With the COVID-19 pandemic driving fire sales as well as industry and supply chain consolidation and financial investors having bulging war chests, the advisory industry is eagerly awaiting a wave of mergers & acquisitions - and may only be whistling in the dark. While Q3 has seen an uptick in deal numbers and values, it's anybody's guess whether M&A activity will be as low in the current downturn as it was after previous crises or whether this time it's really going to be different (which, in itself, is a recurring theme in advisors' publications in any crisis). Set against this background, the global M&A community is looking to Japan Inc to play a major part in post-COVID-19 M&A - largely due to the plethora of financially stable Japanese conglomerates with plenty of cash on their balance sheets. The question is: how will Japan Inc approach M&A in the (post) COVID times?

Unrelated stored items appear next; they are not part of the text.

## Fatty acid biosynthesis, elongation (module M00083, complete in this genome)
Step 1: Acetyl-[acyl-carrier protein] + Malonyl-[acyl-carrier protein] <=> Acetoacetyl-[acp]. Acetyl-[acyl-carrier protein] + Malonyl-[acyl-carrier protein] <=> Acetoacetyl-[acp] + CO2 + Acyl-carrier protein (R04355, EC 2.3.1.179, 2.3.1.41). Catalysed by 3-oxoacyl-[acyl-carrier-protein] synthase I: fabB (BQ01210); 3-oxoacyl-[acyl-carrier-protein] synthase II: fabF1 (BQ04550), fabF2 (BQ05290), fabF3 (BQ05300).
Step 2: Acetoacetyl-[acp] <=> (3R)-3-Hydroxybutanoyl-[acyl-carrier protein]. (3R)-3-Hydroxybutanoyl-[acyl-carrier protein] + NADP+ <=> Acetoacetyl-[acp] + NADPH + H+ (R04533, EC 1.1.1.100). Catalysed by 3-oxoacyl-[acyl-carrier protein] reductase: fabG (BQ04530).
Step 3: (3R)-3-Hydroxybutanoyl-[acyl-carrier protein] <=> But-2-enoyl-[acyl-carrier protein]. (3R)-3-Hydroxybutanoyl-[acyl-carrier protein] <=> But-2-enoyl-[acyl-carrier protein] + H2O (R04428, EC 4.2.1.59). Catalysed by 3-hydroxyacyl-[acyl-carrier protein] dehydratase / trans-2-decenoyl-[acyl-carrier protein] isomerase: fabA (BQ01220); 3-hydroxyacyl-[acyl-carrier-protein] dehydratase: fabZ (BQ06930).
Step 4: But-2-enoyl-[acyl-carrier protein] <=> Butyryl-[acp]. Butyryl-[acp] + NAD+ <=> But-2-enoyl-[acyl-carrier protein] + NADH + H+ (R04429, EC 1.3.1.9). Catalysed by enoyl-[acyl-carrier protein] reductase I: fabI1 (BQ01200), fabI2 (BQ03500). Alternatively: Butyryl-[acp] + NADP+ <=> But-2-enoyl-[acyl-carrier protein] + NADPH + H+ (R04430, EC 1.3.1.10). Catalysed by enoyl-[acyl-carrier protein] reductase I: fabI1, fabI2.
Step 5: Butyryl-[acp] + Malonyl-[acyl-carrier protein] <=> 3-Oxohexanoyl-[acp]. Butyryl-[acp] + Malonyl-[acyl-carrier protein] <=> 3-Oxohexanoyl-[acp] + CO2 + Acyl-carrier protein (R04952, EC 2.3.1.179, 2.3.1.41). Catalysed by 3-oxoacyl-[acyl-carrier-protein] synthase I: fabB; 3-oxoacyl-[acyl-carrier-protein] synthase II: fabF1, fabF2, fabF3.
Step 6: 3-Oxohexanoyl-[acp] <=> (3R)-3-Hydroxyhexanoyl-[acyl-carrier protein]. (3R)-3-Hydroxyhexanoyl-[acyl-carrier protein] + NADP+ <=> 3-Oxohexanoyl-[acp] + NADPH + H+ (R04953, EC 1.1.1.100). Catalysed by 3-oxoacyl-[acyl-carrier protein] reductase: fabG.
Step 7: (3R)-3-Hydroxyhexanoyl-[acyl-carrier protein] <=> trans-Hex-2-enoyl-[acp]. (3R)-3-Hydroxyhexanoyl-[acyl-carrier protein] <=> trans-Hex-2-enoyl-[acp] + H2O (R04954, EC 4.2.1.59). Catalysed by 3-hydroxyacyl-[acyl-carrier protein] dehydratase / trans-2-decenoyl-[acyl-carrier protein] isomerase: fabA; 3-hydroxyacyl-[acyl-carrier-protein] dehydratase: fabZ.
Step 8: trans-Hex-2-enoyl-[acp] <=> Hexanoyl-[acp]. Hexanoyl-[acp] + NAD+ <=> trans-Hex-2-enoyl-[acp] + NADH + H+ (R04955, EC 1.3.1.9). Catalysed by enoyl-[acyl-carrier protein] reductase I: fabI1, fabI2. Alternatively: Hexanoyl-[acp] + NADP+ <=> trans-Hex-2-enoyl-[acp] + NADPH + H+ (R04956, EC 1.3.1.10). Catalysed by enoyl-[acyl-carrier protein] reductase I: fabI1, fabI2.
Step 9: Hexanoyl-[acp] + Malonyl-[acyl-carrier protein] <=> 3-Oxooctanoyl-[acp]. Hexanoyl-[acp] + Malonyl-[acyl-carrier protein] <=> 3-Oxooctanoyl-[acp] + CO2 + Acyl-carrier protein (R04957, EC 2.3.1.179, 2.3.1.41). Catalysed by 3-oxoacyl-[acyl-carrier-protein] synthase I: fabB; 3-oxoacyl-[acyl-carrier-protein] synthase II: fabF1, fabF2, fabF3.
Step 10: 3-Oxooctanoyl-[acp] <=> (3R)-3-Hydroxyoctanoyl-[acyl-carrier protein]. (3R)-3-Hydroxyoctanoyl-[acyl-carrier protein] + NADP+ <=> 3-Oxooctanoyl-[acp] + NADPH + H+ (R04536, EC 1.1.1.100). Catalysed by 3-oxoacyl-[acyl-carrier protein] reductase: fabG.
Step 11: (3R)-3-Hydroxyoctanoyl-[acyl-carrier protein] <=> trans-Oct-2-enoyl-[acp]. (3R)-3-Hydroxyoctanoyl-[acyl-carrier protein] <=> trans-Oct-2-enoyl-[acp] + H2O (R04537, EC 4.2.1.59). Catalysed by 3-hydroxyacyl-[acyl-carrier protein] dehydratase / trans-2-decenoyl-[acyl-carrier protein] isomerase: fabA; 3-hydroxyacyl-[acyl-carrier-protein] dehydratase: fabZ.
Step 12: trans-Oct-2-enoyl-[acp] <=> Octanoyl-[acp]. Octanoyl-[acp] + NAD+ <=> trans-Oct-2-enoyl-[acp] + NADH + H+ (R04958, EC 1.3.1.9). Catalysed by enoyl-[acyl-carrier protein] reductase I: fabI1, fabI2. Alternatively: Octanoyl-[acp] + NADP+ <=> trans-Oct-2-enoyl-[acp] + NADPH + H+ (R04959, EC 1.3.1.10). Catalysed by enoyl-[acyl-carrier protein] reductase I: fabI1, fabI2.
Step 13: Octanoyl-[acp] + Malonyl-[acyl-carrier protein] <=> 3-Oxodecanoyl-[acp]. Octanoyl-[acp] + Malonyl-[acyl-carrier protein] <=> 3-Oxodecanoyl-[acp] + CO2 + Acyl-carrier protein (R04960, EC 2.3.1.179, 2.3.1.41). Catalysed by 3-oxoacyl-[acyl-carrier-protein] synthase I: fabB; 3-oxoacyl-[acyl-carrier-protein] synthase II: fabF1, fabF2, fabF3.
Step 14: 3-Oxodecanoyl-[acp] <=> (3R)-3-Hydroxydecanoyl-[acyl-carrier protein]. (3R)-3-Hydroxydecanoyl-[acyl-carrier protein] + NADP+ <=> 3-Oxodecanoyl-[acp] + NADPH (R04534, EC 1.1.1.100). Catalysed by 3-oxoacyl-[acyl-carrier protein] reductase: fabG.
Step 15: (3R)-3-Hydroxydecanoyl-[acyl-carrier protein] <=> trans-Dec-2-enoyl-[acp]. (3R)-3-Hydroxydecanoyl-[acyl-carrier protein] <=> trans-Dec-2-enoyl-[acp] + H2O (R04535, EC 4.2.1.59). Catalysed by 3-hydroxyacyl-[acyl-carrier protein] dehydratase / trans-2-decenoyl-[acyl-carrier protein] isomerase: fabA; 3-hydroxyacyl-[acyl-carrier-protein] dehydratase: fabZ.
Step 16: trans-Dec-2-enoyl-[acp] <=> Decanoyl-[acp]. Decanoyl-[acp] + NAD+ <=> trans-Dec-2-enoyl-[acp] + NADH + H+ (R04961, EC 1.3.1.9). Catalysed by enoyl-[acyl-carrier protein] reductase I: fabI1, fabI2. Alternatively: Decanoyl-[acp] + NADP+ <=> trans-Dec-2-enoyl-[acp] + NADPH + H+ (R04962, EC 1.3.1.10). Catalysed by enoyl-[acyl-carrier protein] reductase I: fabI1, fabI2.
Step 17: Decanoyl-[acp] + Malonyl-[acyl-carrier protein] <=> 3-Oxododecanoyl-[acp]. Decanoyl-[acp] + Malonyl-[acyl-carrier protein] <=> 3-Oxododecanoyl-[acp] + CO2 + Acyl-carrier protein (R04963, EC 2.3.1.179, 2.3.1.41). Catalysed by 3-oxoacyl-[acyl-carrier-protein] synthase I: fabB; 3-oxoacyl-[acyl-carrier-protein] synthase II: fabF1, fabF2, fabF3.
Step 18: 3-Oxododecanoyl-[acp] <=> (3R)-3-Hydroxydodecanoyl-[acyl-carrier protein]. (3R)-3-Hydroxydodecanoyl-[acyl-carrier protein] + NADP+ <=> 3-Oxododecanoyl-[acp] + NADPH + H+ (R04964, EC 1.1.1.100). Catalysed by 3-oxoacyl-[acyl-carrier protein] reductase: fabG.
Step 19: (3R)-3-Hydroxydodecanoyl-[acyl-carrier protein] <=> trans-Dodec-2-enoyl-[acp]. (3R)-3-Hydroxydodecanoyl-[acyl-carrier protein] <=> trans-Dodec-2-enoyl-[acp] + H2O (R04965, EC 4.2.1.59). Catalysed by 3-hydroxyacyl-[acyl-carrier protein] dehydratase / trans-2-decenoyl-[acyl-carrier protein] isomerase: fabA; 3-hydroxyacyl-[acyl-carrier-protein] dehydratase: fabZ.
Step 20: trans-Dodec-2-enoyl-[acp] <=> Dodecanoyl-[acyl-carrier protein]. Dodecanoyl-[acyl-carrier protein] + NAD+ <=> trans-Dodec-2-enoyl-[acp] + NADH + H+ (R04724, EC 1.3.1.9). Catalysed by enoyl-[acyl-carrier protein] reductase I: fabI1, fabI2. Alternatively: Dodecanoyl-[acyl-carrier protein] + NADP+ <=> trans-Dodec-2-enoyl-[acp] + NADPH + H+ (R04725, EC 1.3.1.10). Catalysed by enoyl-[acyl-carrier protein] reductase I: fabI1, fabI2.
Step 21: Dodecanoyl-[acyl-carrier protein] + Malonyl-[acyl-carrier protein] <=> 3-Oxotetradecanoyl-[acp]. Dodecanoyl-[acyl-carrier protein] + Malonyl-[acyl-carrier protein] <=> 3-Oxotetradecanoyl-[acp] + CO2 + Acyl-carrier protein (R04726, EC 2.3.1.179, 2.3.1.41). Catalysed by 3-oxoacyl-[acyl-carrier-protein] synthase I: fabB; 3-oxoacyl-[acyl-carrier-protein] synthase II: fabF1, fabF2, fabF3.
Step 22: 3-Oxotetradecanoyl-[acp] <=> (3R)-3-Hydroxytetradecanoyl-[acyl-carrier protein]. (3R)-3-Hydroxytetradecanoyl-[acyl-carrier protein] + NADP+ <=> 3-Oxotetradecanoyl-[acp] + NADPH + H+ (R04566, EC 1.1.1.100). Catalysed by 3-oxoacyl-[acyl-carrier protein] reductase: fabG.
Step 23: (3R)-3-Hydroxytetradecanoyl-[acyl-carrier protein] <=> trans-Tetradec-2-enoyl-[acp]. (3R)-3-Hydroxytetradecanoyl-[acyl-carrier protein] <=> trans-Tetradec-2-enoyl-[acp] + H2O (R04568, EC 4.2.1.59). Catalysed by 3-hydroxyacyl-[acyl-carrier protein] dehydratase / trans-2-decenoyl-[acyl-carrier protein] isomerase: fabA; 3-hydroxyacyl-[acyl-carrier-protein] dehydratase: fabZ.
Step 24: trans-Tetradec-2-enoyl-[acp] <=> Tetradecanoyl-[acp]. Tetradecanoyl-[acp] + NAD+ <=> trans-Tetradec-2-enoyl-[acp] + NADH + H+ (R04966, EC 1.3.1.9). Catalysed by enoyl-[acyl-carrier protein] reductase I: fabI1, fabI2. Alternatively: Tetradecanoyl-[acp] + NADP+ <=> trans-Tetradec-2-enoyl-[acp] + NADPH + H+ (R04967, EC 1.3.1.10). Catalysed by enoyl-[acyl-carrier protein] reductase I: fabI1, fabI2.
Step 25: Tetradecanoyl-[acp] + Malonyl-[acyl-carrier protein] <=> 3-Oxohexadecanoyl-[acp]. Tetradecanoyl-[acp] + Malonyl-[acyl-carrier protein] <=> 3-Oxohexadecanoyl-[acp] + CO2 + Acyl-carrier protein (R04968, EC 2.3.1.179, 2.3.1.41). Catalysed by 3-oxoacyl-[acyl-carrier-protein] synthase I: fabB; 3-oxoacyl-[acyl-carrier-protein] synthase II: fabF1, fabF2, fabF3.
Step 26: 3-Oxohexadecanoyl-[acp] <=> (3R)-3-Hydroxypalmitoyl-[acyl-carrier protein]. (3R)-3-Hydroxypalmitoyl-[acyl-carrier protein] + NADP+ <=> 3-Oxohexadecanoyl-[acp] + NADPH + H+ (R04543, EC 1.1.1.100). Catalysed by 3-oxoacyl-[acyl-carrier protein] reductase: fabG.
Step 27: (3R)-3-Hydroxypalmitoyl-[acyl-carrier protein] <=> trans-Hexadec-2-enoyl-[acp]. (3R)-3-Hydroxypalmitoyl-[acyl-carrier protein] <=> trans-Hexadec-2-enoyl-[acp] + H2O (R04544, EC 4.2.1.59). Catalysed by 3-hydroxyacyl-[acyl-carrier protein] dehydratase / trans-2-decenoyl-[acyl-carrier protein] isomerase: fabA; 3-hydroxyacyl-[acyl-carrier-protein] dehydratase: fabZ.
Step 28: trans-Hexadec-2-enoyl-[acp] <=> Hexadecanoyl-[acp]. Hexadecanoyl-[acp] + NAD+ <=> trans-Hexadec-2-enoyl-[acp] + NADH + H+ (R04969, EC 1.3.1.9). Catalysed by enoyl-[acyl-carrier protein] reductase I: fabI1, fabI2. Alternatively: Hexadecanoyl-[acp] + NADP+ <=> trans-Hexadec-2-enoyl-[acp] + NADPH + H+ (R04970, EC 1.3.1.10). Catalysed by enoyl-[acyl-carrier protein] reductase I: fabI1, fabI2.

Take Europe. There are plenty of European businesses whose debt loads swelled in the early months of the pandemic through additional loans, repayable State aid and improved payment terms with customers, suppliers and landlords, etc. In the coming months, they will face a double whammy of these enlarged or extended debts becoming due and legislators reinstating the requirement to file for insolvency (which has been suspended in many jurisdictions). This will result in plenty of European companies desperately looking for fresh money. With a perceived cultural alignment and presumably safe standing when it comes to passing foreign investment control, Japanese corporates may well be the likeliest port of call, but is Japan Inc willing and able to live up to these expectations?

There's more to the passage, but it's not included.